Belfast Telegraph Interview With Van
Belfast Telegraph:
Van Morrison has hit out at the modern record industry, claiming almost 100% of the people behind the business know nothing about music.
The elusive singer also criticised much of today’s pop music, saying that many frontmen couldn’t sing, but were drowned out by loud bands.
The Belfast man was speaking in a rare interview with the Daily Telegraph, ahead of a series of UK dates featuring his entire |Astral Weeks album.
Morrison also spoke about his reasons for taking the critically-acclaimed album on the road now - 40 years after its release.
I was never really into pop music, as such. It bored me, and it still does.
Citing “audience demand” as the main reason behind his decision to perform Astral Weeks live, Morrison said: “I haven’t really played with any of the original musicians since then and I thought it would be more like ... you know, a live situation. I never played live with any of the people who were on the original recording. I’ve never done the orchestrations for the songs.
“At the time there was no money to do this from anybody, |including the record company. Plus, it keeps coming up, this recording keeps coming up — in top tens and polls and various things. There’s a demand for it from the audience. That’s enough for me.”
Morrison, who produces his own material and runs his own record company, said less people in the industry now knew about music and that the industry, as it had been, was now finished.

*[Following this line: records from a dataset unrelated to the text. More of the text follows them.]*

hsa-miR-1228-3p, hsa-miR-601, hsa-miR-541-5p, hsa-miR-1587, hsa-miR-6728-5p, hsa-miR-548c-5p, hsa-miR-335-3p, hsa-miR-1304-3p, hsa-miR-4505, hsa-miR-3679-3p, hsa-miR-4323, hsa-miR-6858-3p, hsa-miR-190a-5p, hsa-miR-148a-5p, hsa-miR-4286, hsa-miR-1265, hsa-miR-6512-3p, hsa-miR-6780a-3p, hsa-miR-4678, hsa-miR-363-3p, hsa-miR-8080, hsa-miR-195-3p, hsa-miR-3941, hsa-miR-577, hsa-miR-1233-5p,
hsa-miR-2054, hsa-let-7f-2-3p, hsa-miR-4258, hsa-miR-21-3p, hsa-miR-4762-5p, hsa-miR-3613-5p, hsa-miR-3662, hsa-miR-6076, hsa-miR-22-3p, hsa-miR-6799-5p, hsa-miR-6807-5p, hsa-miR-657, hsa-miR-4651, hsa-miR-7851-3p, hsa-miR-508-5p, hsa-miR-302e, hsa-miR-19a-3p, hsa-miR-4770, hsa-miR-3944-5p, hsa-miR-6887-5p, hsa-miR-498-5p, hsa-miR-1911-5p, hsa-miR-548au-5p, hsa-miR-191-5p, hsa-miR-196b-3p,
hsa-miR-5787, hsa-miR-548a-3p, hsa-miR-5189-3p, hsa-miR-876-5p, hsa-miR-320c, hsa-miR-96-3p, hsa-miR-1224-5p, hsa-miR-603, hsa-miR-1538, hsa-miR-361-5p, hsa-miR-451a, hsa-miR-7154-5p, hsa-miR-300, hsa-miR-942-3p, hsa-miR-548an, hsa-miR-3187-3p, hsa-miR-100-5p, hsa-miR-4757-5p, hsa-miR-6756-5p, hsa-miR-153-3p, hsa-miR-371a-3p, hsa-miR-4472, hsa-miR-4261, hsa-miR-4325, hsa-miR-548ah-5p,
hsa-miR-27a-3p, hsa-miR-6866-3p, hsa-miR-520e-3p, hsa-miR-215-5p, hsa-miR-6794-5p, hsa-miR-370-5p, hsa-miR-1185-1-3p, hsa-miR-891b, hsa-miR-6867-5p, hsa-miR-1275, hsa-miR-6832-3p, hsa-miR-3650, hsa-miR-26a-5p, hsa-miR-6763-3p, hsa-miR-4779, hsa-miR-4793-5p, hsa-miR-6844, hsa-miR-1205, hsa-miR-374c-5p, hsa-miR-6838-5p, hsa-miR-192-3p, hsa-miR-590-5p, hsa-miR-648, hsa-miR-548ag, hsa-miR-3924,
hsa-miR-4515, hsa-miR-3187-5p, hsa-miR-4773, hsa-miR-608, hsa-miR-4742-3p, hsa-miR-2276-5p, hsa-miR-491-5p, hsa-miR-328-5p, hsa-miR-3200-5p, hsa-miR-6873-5p, hsa-miR-29b-1-5p, hsa-miR-6515-3p, hsa-miR-214-5p, hsa-miR-4540, hsa-miR-3135b, hsa-miR-612, hsa-miR-664b-3p, hsa-miR-6769a-3p, hsa-miR-9-3p, hsa-miR-4324, hsa-miR-4652-5p, hsa-miR-6869-3p, hsa-miR-409-3p, hsa-miR-6890-3p, hsa-miR-325,
hsa-miR-4662a-3p, hsa-miR-7843-5p, hsa-miR-34c-5p, hsa-miR-148b-3p, hsa-miR-5589-5p, hsa-miR-153-5p, hsa-miR-126-3p, hsa-miR-6890-5p, hsa-miR-548ay-5p, hsa-miR-520g-3p, hsa-miR-4265, hsa-miR-4765, hsa-miR-4733-5p, hsa-miR-1245b-5p, hsa-miR-5693, hsa-miR-6833-3p, hsa-miR-7106-5p, hsa-miR-378f, hsa-miR-6086, hsa-miR-548ap-3p, hsa-miR-514b-5p, hsa-miR-597-3p, hsa-miR-3177-5p, hsa-miR-34b-3p, hsa-miR-1915-5p,
hsa-miR-6789-3p, hsa-miR-544b, hsa-miR-5589-3p, hsa-miR-6515-5p, hsa-miR-6824-3p, hsa-miR-3185, hsa-miR-6797-3p, hsa-miR-4274, hsa-miR-4638-3p, hsa-miR-4782-5p, hsa-miR-5590-5p, hsa-miR-4481, hsa-miR-4524b-5p, hsa-miR-4253, hsa-miR-151a-5p, hsa-miR-4492, hsa-miR-3660, hsa-miR-6891-3p, hsa-miR-7152-5p, hsa-miR-16-2-3p, hsa-miR-183-5p, hsa-miR-4763-3p, hsa-miR-3609, hsa-miR-139-5p, hsa-miR-219b-5p,
hsa-miR-4279, hsa-miR-4735-5p, hsa-miR-4465, hsa-miR-532-3p, hsa-miR-4436b-3p, hsa-miR-876-3p, hsa-miR-3176, hsa-miR-4775, hsa-miR-586, hsa-miR-138-5p, hsa-miR-1261, hsa-miR-4428, hsa-miR-3183, hsa-miR-93-5p, hsa-miR-1229-3p, hsa-miR-3157-5p, hsa-miR-4745-3p, hsa-miR-142-5p, hsa-miR-1290, hsa-miR-221-3p, hsa-miR-6785-5p, hsa-miR-4756-3p, hsa-miR-6808-5p, hsa-miR-526b-5p, hsa-miR-520h,
hsa-miR-29a-5p, hsa-miR-1237-5p, hsa-miR-4433b-3p, hsa-miR-339-3p, hsa-miR-466, hsa-miR-6835-5p, hsa-miR-515-5p, hsa-miR-518c-5p, hsa-miR-4526, hsa-miR-502-3p, hsa-miR-548ad-5p, hsa-miR-4482-3p, hsa-miR-34a-5p, hsa-miR-5581-3p, hsa-miR-489-3p, hsa-miR-5093, hsa-miR-5006-5p, hsa-miR-4448, hsa-miR-5699-3p, hsa-miR-124-3p, hsa-miR-580-3p, hsa-miR-7114-5p, hsa-miR-8059, hsa-miR-6773-3p, hsa-miR-8085,
hsa-miR-4715-3p, hsa-miR-589-3p, hsa-let-7g-5p, hsa-miR-619-3p, hsa-miR-4280, hsa-miR-5680, hsa-miR-9-5p, hsa-miR-4760-3p, hsa-miR-3686, hsa-miR-655-5p, hsa-miR-634, hsa-miR-6766-5p, hsa-miR-4306, hsa-miR-941, hsa-miR-375-3p, hsa-miR-30e-5p, hsa-miR-6133, hsa-miR-6771-5p, hsa-miR-4646-3p, hsa-miR-520f-3p, hsa-miR-448, hsa-miR-4441, hsa-miR-34b-5p, hsa-miR-4656, hsa-miR-491-3p,
hsa-miR-494-3p, hsa-miR-1179, hsa-miR-4771, hsa-miR-5187-5p, hsa-miR-542-3p, hsa-miR-520c-3p, hsa-miR-6716-5p, hsa-miR-450b-3p, hsa-miR-5196-5p, hsa-miR-3145-5p, hsa-miR-5571-5p, hsa-miR-3945, hsa-miR-656-3p, hsa-let-7a-5p, hsa-miR-548aw, hsa-miR-7112-3p, hsa-miR-18a-3p, hsa-miR-4740-3p, hsa-miR-4433b-5p, hsa-miR-548x-5p, hsa-miR-1288-3p, hsa-miR-6754-5p, hsa-miR-4645-3p, hsa-miR-4780, hsa-miR-130b-5p,
hsa-miR-6851-3p, hsa-miR-6882-5p, hsa-miR-4268, hsa-miR-4722-3p, hsa-miR-766-5p, hsa-miR-5194, hsa-miR-561-3p, hsa-miR-370-3p, hsa-miR-4769-5p, hsa-miR-4439, hsa-miR-302d-3p, hsa-miR-548b-3p, hsa-miR-1193, hsa-miR-576-3p, hsa-miR-4636, hsa-miR-5002-5p, hsa-miR-4709-3p, hsa-miR-6883-5p, hsa-miR-378a-5p, hsa-miR-6082, hsa-miR-4727-3p, hsa-miR-374b-5p, hsa-miR-4659b-3p, hsa-miR-4254, hsa-miR-3667-3p,
hsa-miR-8055, hsa-miR-6072, hsa-miR-6729-5p, hsa-miR-3665, hsa-miR-3144-5p, hsa-miR-6860, hsa-miR-1251-3p, hsa-miR-3659, hsa-miR-520b-3p, hsa-miR-20a-5p, hsa-miR-185-3p, hsa-miR-4635, hsa-miR-299-3p, hsa-miR-6870-3p, hsa-miR-378i, hsa-miR-518f-5p, hsa-miR-4649-5p, hsa-miR-7159-3p, hsa-miR-653-5p, hsa-miR-1296-5p, hsa-miR-548aa, hsa-miR-1266-5p, hsa-miR-548ap-5p, hsa-miR-6853-3p, hsa-miR-125b-5p,
hsa-miR-3978, hsa-miR-619-5p, hsa-miR-29c-3p, hsa-miR-6846-5p, hsa-miR-548bb-3p, hsa-miR-4433a-3p, hsa-miR-6079, hsa-miR-141-3p, hsa-miR-324-5p, hsa-miR-3622b-3p, hsa-miR-7977, hsa-miR-1246, hsa-miR-3129-5p, hsa-miR-5006-3p, hsa-miR-6769b-3p, hsa-miR-188-3p, hsa-miR-627-3p, hsa-miR-573, hsa-miR-569, hsa-miR-6893-3p, hsa-miR-1226-5p, hsa-miR-8485, hsa-miR-4676-5p, hsa-miR-6841-3p, hsa-miR-4284,
hsa-miR-3685, hsa-miR-92a-3p, hsa-miR-4426, hsa-miR-4749-3p, hsa-miR-766-3p, hsa-miR-4329, hsa-miR-6835-3p, hsa-miR-6842-3p, hsa-miR-5008-3p, hsa-miR-342-3p, hsa-miR-4723-3p, hsa-miR-4728-5p, hsa-miR-1260a, hsa-miR-1299, hsa-miR-6891-5p, hsa-miR-6857-3p, hsa-miR-4650-5p, hsa-miR-376a-5p, hsa-miR-367-3p, hsa-miR-4796-3p, hsa-miR-6742-3p, hsa-miR-6739-5p, hsa-miR-6818-5p, hsa-miR-548ar-5p, hsa-miR-593-5p,
hsa-miR-125a-5p, hsa-miR-5193, hsa-miR-7515, hsa-miR-3119, hsa-miR-4514, hsa-miR-3909, hsa-miR-302c-5p, hsa-miR-564, hsa-miR-6823-5p, hsa-miR-513c-3p, hsa-miR-3123, hsa-miR-1283, hsa-let-7c-5p, hsa-miR-103a-3p, hsa-miR-1183, hsa-miR-4741, hsa-miR-4276, hsa-miR-660-3p, hsa-miR-1298-3p, hsa-miR-3142, hsa-miR-4491, hsa-miR-6757-5p, hsa-miR-1286, hsa-miR-8082, hsa-miR-223-5p,
hsa-miR-769-3p, hsa-miR-4697-3p, hsa-miR-548ar-3p, hsa-miR-412-3p, hsa-miR-1251-5p, hsa-miR-6847-5p, hsa-miR-6504-3p, hsa-miR-4421, hsa-miR-6894-5p, hsa-miR-7157-5p, hsa-miR-374c-3p, hsa-miR-4668-5p, hsa-miR-675-5p, hsa-miR-6829-5p, hsa-miR-200a-3p, hsa-miR-202-5p, hsa-miR-574-3p, hsa-miR-6129, hsa-let-7a-3p, hsa-miR-1252-3p, hsa-miR-377-5p, hsa-miR-1262, hsa-miR-5698, hsa-miR-16-5p, hsa-let-7b-5p,
hsa-miR-7705, hsa-miR-3148, hsa-miR-495-5p, hsa-miR-184, hsa-miR-6804-5p, hsa-miR-5089-5p, hsa-miR-200c-3p, hsa-miR-651-3p, hsa-miR-1273h-5p, hsa-miR-320a-3p, hsa-miR-1298-5p, hsa-miR-155-5p, hsa-miR-422a, hsa-miR-4747-3p, hsa-miR-6727-3p, hsa-let-7f-5p, hsa-miR-5586-5p, hsa-miR-3173-3p, hsa-miR-196a-5p, hsa-miR-3689c, hsa-miR-6780b-3p, hsa-miR-6810-5p, hsa-miR-6862-5p, hsa-miR-6779-5p, hsa-miR-539-3p,
hsa-miR-23a-3p, hsa-miR-4736, hsa-miR-6879-5p, hsa-miR-5011-5p, hsa-miR-571, hsa-miR-3116, hsa-miR-4453, hsa-miR-6760-5p, hsa-miR-3681-3p, hsa-miR-96-5p, hsa-miR-6768-5p, hsa-miR-7151-3p, hsa-miR-6792-5p, hsa-miR-7157-3p, hsa-miR-485-3p, hsa-miR-4776-3p, hsa-miR-205-5p, hsa-miR-4795-3p, hsa-miR-128-3p, hsa-miR-6852-5p, hsa-miR-1295b-3p, hsa-miR-3689b-3p, hsa-miR-3064-5p, hsa-miR-3143, hsa-miR-186-5p,
hsa-miR-638, hsa-miR-449b-5p, hsa-miR-1249-5p, hsa-miR-7112-5p, hsa-miR-106b-3p, hsa-miR-1321, hsa-miR-596, hsa-miR-526a-5p, hsa-miR-5681b, hsa-miR-520g-5p, hsa-miR-523-5p, hsa-miR-188-5p, hsa-miR-4531, hsa-let-7f-1-3p, hsa-miR-5585-5p, hsa-miR-499b-3p, hsa-miR-519c-5p, hsa-miR-217-5p, hsa-miR-6878-3p, hsa-miR-4539, hsa-miR-6748-3p, hsa-miR-3671, hsa-miR-4731-5p, hsa-miR-4293, hsa-miR-1972,
hsa-miR-92b-3p, hsa-miR-4665-5p, hsa-miR-5687, hsa-miR-6878-5p, hsa-miR-6879-3p, hsa-miR-6856-5p, hsa-miR-8064, hsa-miR-374a-3p, hsa-miR-5580-3p, hsa-miR-4700-5p, hsa-miR-548ae-5p, hsa-miR-383-5p, hsa-miR-520c-5p, hsa-miR-764, hsa-miR-6786-3p, hsa-miR-592, hsa-miR-512-3p, hsa-miR-3120-3p, hsa-miR-4693-3p, hsa-miR-296-3p, hsa-miR-6735-5p, hsa-miR-744-5p, hsa-miR-2116-3p, hsa-miR-548w, hsa-miR-8079,
hsa-miR-4670-3p, hsa-miR-4768-3p, hsa-miR-4786-3p, hsa-miR-6815-5p, hsa-miR-4727-5p, hsa-miR-30a-3p, hsa-miR-4430, hsa-miR-195-5p, hsa-miR-3939, hsa-miR-4667-5p, hsa-miR-4471, hsa-miR-548as-5p, hsa-miR-8061, hsa-miR-598-3p, hsa-miR-326, hsa-miR-92a-1-5p, hsa-miR-6848-5p, hsa-miR-4756-5p, hsa-miR-4768-5p, hsa-miR-6781-5p, hsa-miR-548i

“You can bet 99.5% of the record business knows nothing about music,” he said.
“You can bet on that now, where you couldn’t 30 years ago, because there were more people who did know music in the record business, right?
“The beginning of the end was when a lot of those guys sold out, like Atlantic Records.
“That was the beginning of the end. It’s now the end. We’ve probably gone past the end of the |actual record business as it was, or what it was supposed to be. We’re on the other side of that now. It’s minus.”
On the subject of current music, Morrison was equally dismissive.
“I was never really into pop music, as such. It bored me, and it still does.
“I was brought up in a household where there was good music — there was jazz and blues and really good stuff to listen to.
“So rock and roll was something like, ‘Yeah, I’m a teenager and I dig rock and roll’.
“Rock music to me is a con with the record companies. Rock music has got more people that say they’re singers that can’t sing, with loud bands to drown them out because they can’t sing. It’s about selling an image. Most of it I can’t relate to. I’m coming from another place.”
Astral Weeks was released in 1968 and since then, has been placed on numerous lists of best albums of all time.
The 1995 Mojo list of 100 Best Albums ranked it as number two, while it received number 19 ranking on the Rolling Stone’s 500 Greatest Albums Of All Time in 2003.
Described by Morrison as being an album of “trance-like explorations”, Astral Weeks has become a cult favourite with his fans.
On November 7 and 8 last year, the former Them frontman performed two concerts at the Hollywood Bowl in Los Angeles.
He will perform Astral Weeks again at the Albert Hall in London on April 18 and 19, before moving onto Bristol and Cardiff in June. As yet, no dates have been organised for Belfast.